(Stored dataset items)
*** Block opens ***

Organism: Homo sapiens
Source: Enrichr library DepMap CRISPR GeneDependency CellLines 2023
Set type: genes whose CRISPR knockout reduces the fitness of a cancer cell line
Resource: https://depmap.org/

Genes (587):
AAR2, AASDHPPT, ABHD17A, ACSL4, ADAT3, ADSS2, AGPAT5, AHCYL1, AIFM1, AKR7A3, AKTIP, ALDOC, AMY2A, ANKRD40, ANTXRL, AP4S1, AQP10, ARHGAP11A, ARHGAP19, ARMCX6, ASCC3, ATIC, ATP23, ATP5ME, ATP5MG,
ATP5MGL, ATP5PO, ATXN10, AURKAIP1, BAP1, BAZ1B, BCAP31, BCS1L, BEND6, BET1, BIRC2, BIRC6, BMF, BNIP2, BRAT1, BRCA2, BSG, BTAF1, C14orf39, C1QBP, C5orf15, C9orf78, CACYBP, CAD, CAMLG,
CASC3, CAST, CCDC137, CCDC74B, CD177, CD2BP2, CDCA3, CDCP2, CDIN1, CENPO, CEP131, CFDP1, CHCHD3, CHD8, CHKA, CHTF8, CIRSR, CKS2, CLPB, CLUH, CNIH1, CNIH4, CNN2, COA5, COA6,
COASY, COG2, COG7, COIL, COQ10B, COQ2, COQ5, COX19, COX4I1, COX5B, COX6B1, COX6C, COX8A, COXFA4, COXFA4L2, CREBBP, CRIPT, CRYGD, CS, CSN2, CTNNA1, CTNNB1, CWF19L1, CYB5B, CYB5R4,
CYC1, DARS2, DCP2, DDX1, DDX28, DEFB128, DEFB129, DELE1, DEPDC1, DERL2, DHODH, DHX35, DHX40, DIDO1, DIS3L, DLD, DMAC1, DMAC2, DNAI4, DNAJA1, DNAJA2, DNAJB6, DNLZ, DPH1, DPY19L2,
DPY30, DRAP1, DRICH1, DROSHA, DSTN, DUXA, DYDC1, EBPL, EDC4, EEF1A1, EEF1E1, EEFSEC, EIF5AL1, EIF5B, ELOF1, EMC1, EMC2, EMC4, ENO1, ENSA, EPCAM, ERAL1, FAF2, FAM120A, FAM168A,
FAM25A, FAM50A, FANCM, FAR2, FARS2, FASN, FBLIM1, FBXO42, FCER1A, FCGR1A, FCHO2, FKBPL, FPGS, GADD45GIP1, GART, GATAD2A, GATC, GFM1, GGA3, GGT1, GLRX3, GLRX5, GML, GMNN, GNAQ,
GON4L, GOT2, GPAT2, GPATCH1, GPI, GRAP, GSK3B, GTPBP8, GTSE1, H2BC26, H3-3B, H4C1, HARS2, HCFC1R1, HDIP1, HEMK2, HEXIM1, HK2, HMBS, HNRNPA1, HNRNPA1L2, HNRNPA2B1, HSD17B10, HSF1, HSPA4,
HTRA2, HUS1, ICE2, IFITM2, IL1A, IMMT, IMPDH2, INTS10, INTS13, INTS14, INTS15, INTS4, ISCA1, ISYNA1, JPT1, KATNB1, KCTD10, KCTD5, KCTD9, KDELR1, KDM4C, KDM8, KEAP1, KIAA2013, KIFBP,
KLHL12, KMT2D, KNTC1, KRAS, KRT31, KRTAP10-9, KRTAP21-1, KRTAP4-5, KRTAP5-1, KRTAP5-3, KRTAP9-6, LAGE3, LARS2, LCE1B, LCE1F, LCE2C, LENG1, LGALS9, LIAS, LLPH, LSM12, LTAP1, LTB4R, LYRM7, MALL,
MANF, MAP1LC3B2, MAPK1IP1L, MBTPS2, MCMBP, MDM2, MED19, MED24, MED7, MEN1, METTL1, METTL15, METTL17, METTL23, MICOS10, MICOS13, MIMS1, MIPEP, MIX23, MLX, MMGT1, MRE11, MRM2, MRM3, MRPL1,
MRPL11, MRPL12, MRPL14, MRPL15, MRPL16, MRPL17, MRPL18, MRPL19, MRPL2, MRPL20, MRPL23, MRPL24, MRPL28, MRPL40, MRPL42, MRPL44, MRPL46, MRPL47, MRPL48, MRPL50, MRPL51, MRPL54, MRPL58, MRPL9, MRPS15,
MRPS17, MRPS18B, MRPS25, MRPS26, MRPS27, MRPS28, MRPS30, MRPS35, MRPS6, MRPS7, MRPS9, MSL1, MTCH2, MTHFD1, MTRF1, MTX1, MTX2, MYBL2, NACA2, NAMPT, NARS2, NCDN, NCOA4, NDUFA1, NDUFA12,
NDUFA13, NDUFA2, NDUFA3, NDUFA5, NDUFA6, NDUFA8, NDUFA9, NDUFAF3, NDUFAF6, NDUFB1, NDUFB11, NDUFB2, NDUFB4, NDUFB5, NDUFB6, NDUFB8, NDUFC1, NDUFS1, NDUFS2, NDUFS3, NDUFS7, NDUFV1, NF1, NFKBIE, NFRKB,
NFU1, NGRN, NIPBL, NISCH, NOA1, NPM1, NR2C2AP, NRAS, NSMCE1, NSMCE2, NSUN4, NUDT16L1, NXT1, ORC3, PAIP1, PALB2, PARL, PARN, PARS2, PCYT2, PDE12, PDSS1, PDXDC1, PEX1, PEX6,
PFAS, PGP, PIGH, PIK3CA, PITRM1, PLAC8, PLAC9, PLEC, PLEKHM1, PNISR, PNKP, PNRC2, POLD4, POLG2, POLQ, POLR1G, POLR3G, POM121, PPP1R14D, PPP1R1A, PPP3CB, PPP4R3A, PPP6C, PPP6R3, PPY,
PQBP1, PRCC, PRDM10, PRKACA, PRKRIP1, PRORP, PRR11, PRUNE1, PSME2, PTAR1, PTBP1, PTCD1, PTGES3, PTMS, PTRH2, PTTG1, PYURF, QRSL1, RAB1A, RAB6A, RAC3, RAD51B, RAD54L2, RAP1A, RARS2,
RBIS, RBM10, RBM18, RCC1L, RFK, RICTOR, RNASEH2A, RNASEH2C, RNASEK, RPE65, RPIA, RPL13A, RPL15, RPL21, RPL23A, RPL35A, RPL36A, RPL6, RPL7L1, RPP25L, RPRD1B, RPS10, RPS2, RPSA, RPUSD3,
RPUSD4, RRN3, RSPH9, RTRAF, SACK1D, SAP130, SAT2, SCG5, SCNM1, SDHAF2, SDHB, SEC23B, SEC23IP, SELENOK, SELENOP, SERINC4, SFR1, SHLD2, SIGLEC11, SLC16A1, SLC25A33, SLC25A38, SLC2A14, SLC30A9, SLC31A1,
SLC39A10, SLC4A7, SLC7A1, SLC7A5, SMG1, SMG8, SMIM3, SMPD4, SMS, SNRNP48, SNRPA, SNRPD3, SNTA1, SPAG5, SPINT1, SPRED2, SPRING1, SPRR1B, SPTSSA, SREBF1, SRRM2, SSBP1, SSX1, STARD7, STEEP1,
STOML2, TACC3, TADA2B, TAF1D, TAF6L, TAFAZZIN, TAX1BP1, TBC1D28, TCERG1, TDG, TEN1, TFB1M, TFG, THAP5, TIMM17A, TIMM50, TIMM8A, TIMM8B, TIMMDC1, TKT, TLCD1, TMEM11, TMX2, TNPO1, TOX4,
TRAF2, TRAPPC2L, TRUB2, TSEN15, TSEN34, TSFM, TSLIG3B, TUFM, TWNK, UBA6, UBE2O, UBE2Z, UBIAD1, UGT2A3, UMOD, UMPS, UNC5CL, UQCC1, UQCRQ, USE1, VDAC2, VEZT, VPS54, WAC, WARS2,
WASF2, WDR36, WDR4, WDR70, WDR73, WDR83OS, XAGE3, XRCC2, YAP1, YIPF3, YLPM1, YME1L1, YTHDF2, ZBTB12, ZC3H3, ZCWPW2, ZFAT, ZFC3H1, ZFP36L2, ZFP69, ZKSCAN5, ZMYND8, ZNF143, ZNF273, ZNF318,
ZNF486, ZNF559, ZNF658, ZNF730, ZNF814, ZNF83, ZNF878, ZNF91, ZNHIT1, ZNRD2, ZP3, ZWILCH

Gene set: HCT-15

*** Block closes ***
*** Block opens ***

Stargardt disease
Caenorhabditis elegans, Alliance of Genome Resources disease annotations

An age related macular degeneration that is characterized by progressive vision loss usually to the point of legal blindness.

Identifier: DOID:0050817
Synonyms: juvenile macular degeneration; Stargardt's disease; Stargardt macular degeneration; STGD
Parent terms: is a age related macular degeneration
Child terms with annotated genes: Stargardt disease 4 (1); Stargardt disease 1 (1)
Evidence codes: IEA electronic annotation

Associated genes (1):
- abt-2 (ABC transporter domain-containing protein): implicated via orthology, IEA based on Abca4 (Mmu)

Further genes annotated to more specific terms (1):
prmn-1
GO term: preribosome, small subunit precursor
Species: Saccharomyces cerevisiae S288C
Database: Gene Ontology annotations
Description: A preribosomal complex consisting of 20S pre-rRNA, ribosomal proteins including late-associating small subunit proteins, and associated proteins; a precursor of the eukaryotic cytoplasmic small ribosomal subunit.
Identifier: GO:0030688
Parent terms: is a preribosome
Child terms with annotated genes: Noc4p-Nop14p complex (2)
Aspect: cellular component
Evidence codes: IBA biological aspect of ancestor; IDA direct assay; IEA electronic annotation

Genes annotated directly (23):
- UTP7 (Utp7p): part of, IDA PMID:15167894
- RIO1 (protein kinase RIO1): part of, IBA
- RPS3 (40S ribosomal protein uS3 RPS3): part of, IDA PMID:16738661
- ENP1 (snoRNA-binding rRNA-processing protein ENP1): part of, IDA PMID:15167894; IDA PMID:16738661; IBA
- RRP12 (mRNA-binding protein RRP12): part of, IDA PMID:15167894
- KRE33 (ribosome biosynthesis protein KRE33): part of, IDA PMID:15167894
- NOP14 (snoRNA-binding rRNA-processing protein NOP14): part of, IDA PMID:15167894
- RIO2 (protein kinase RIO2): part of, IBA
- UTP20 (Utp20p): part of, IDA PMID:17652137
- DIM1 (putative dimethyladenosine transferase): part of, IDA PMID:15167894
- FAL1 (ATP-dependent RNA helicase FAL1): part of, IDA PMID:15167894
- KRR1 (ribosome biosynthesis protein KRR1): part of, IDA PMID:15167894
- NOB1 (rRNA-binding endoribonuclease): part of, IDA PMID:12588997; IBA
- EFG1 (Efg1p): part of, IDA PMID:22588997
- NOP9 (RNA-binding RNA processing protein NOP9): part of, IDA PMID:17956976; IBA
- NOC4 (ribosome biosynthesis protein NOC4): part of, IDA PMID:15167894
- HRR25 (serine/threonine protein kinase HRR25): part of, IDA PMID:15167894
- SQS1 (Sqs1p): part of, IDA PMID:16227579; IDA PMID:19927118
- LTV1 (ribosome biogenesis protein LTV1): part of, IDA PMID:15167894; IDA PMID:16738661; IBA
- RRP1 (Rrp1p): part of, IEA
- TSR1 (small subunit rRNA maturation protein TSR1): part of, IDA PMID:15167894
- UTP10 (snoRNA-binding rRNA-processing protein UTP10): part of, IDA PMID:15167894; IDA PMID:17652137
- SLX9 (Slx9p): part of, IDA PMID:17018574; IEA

*** Block closes ***
*** Block opens ***

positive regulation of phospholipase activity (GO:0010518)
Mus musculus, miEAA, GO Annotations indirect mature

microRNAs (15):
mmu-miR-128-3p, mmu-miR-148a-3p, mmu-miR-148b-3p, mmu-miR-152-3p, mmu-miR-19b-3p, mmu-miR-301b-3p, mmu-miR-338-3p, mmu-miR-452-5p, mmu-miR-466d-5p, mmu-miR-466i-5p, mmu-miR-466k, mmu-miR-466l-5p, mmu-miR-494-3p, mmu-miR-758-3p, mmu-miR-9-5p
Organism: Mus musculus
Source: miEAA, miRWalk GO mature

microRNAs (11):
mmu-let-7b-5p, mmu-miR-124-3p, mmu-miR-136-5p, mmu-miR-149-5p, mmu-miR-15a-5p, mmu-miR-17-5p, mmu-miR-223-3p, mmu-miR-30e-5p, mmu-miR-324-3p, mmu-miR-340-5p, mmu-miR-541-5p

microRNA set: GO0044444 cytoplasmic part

*** Block closes ***

Find the lines in the records that contain the word "related", then copy every one of them.

An age related macular degeneration that is characterized by progressive vision loss usually to the point of legal blindness.
Parent terms: is a age related macular degeneration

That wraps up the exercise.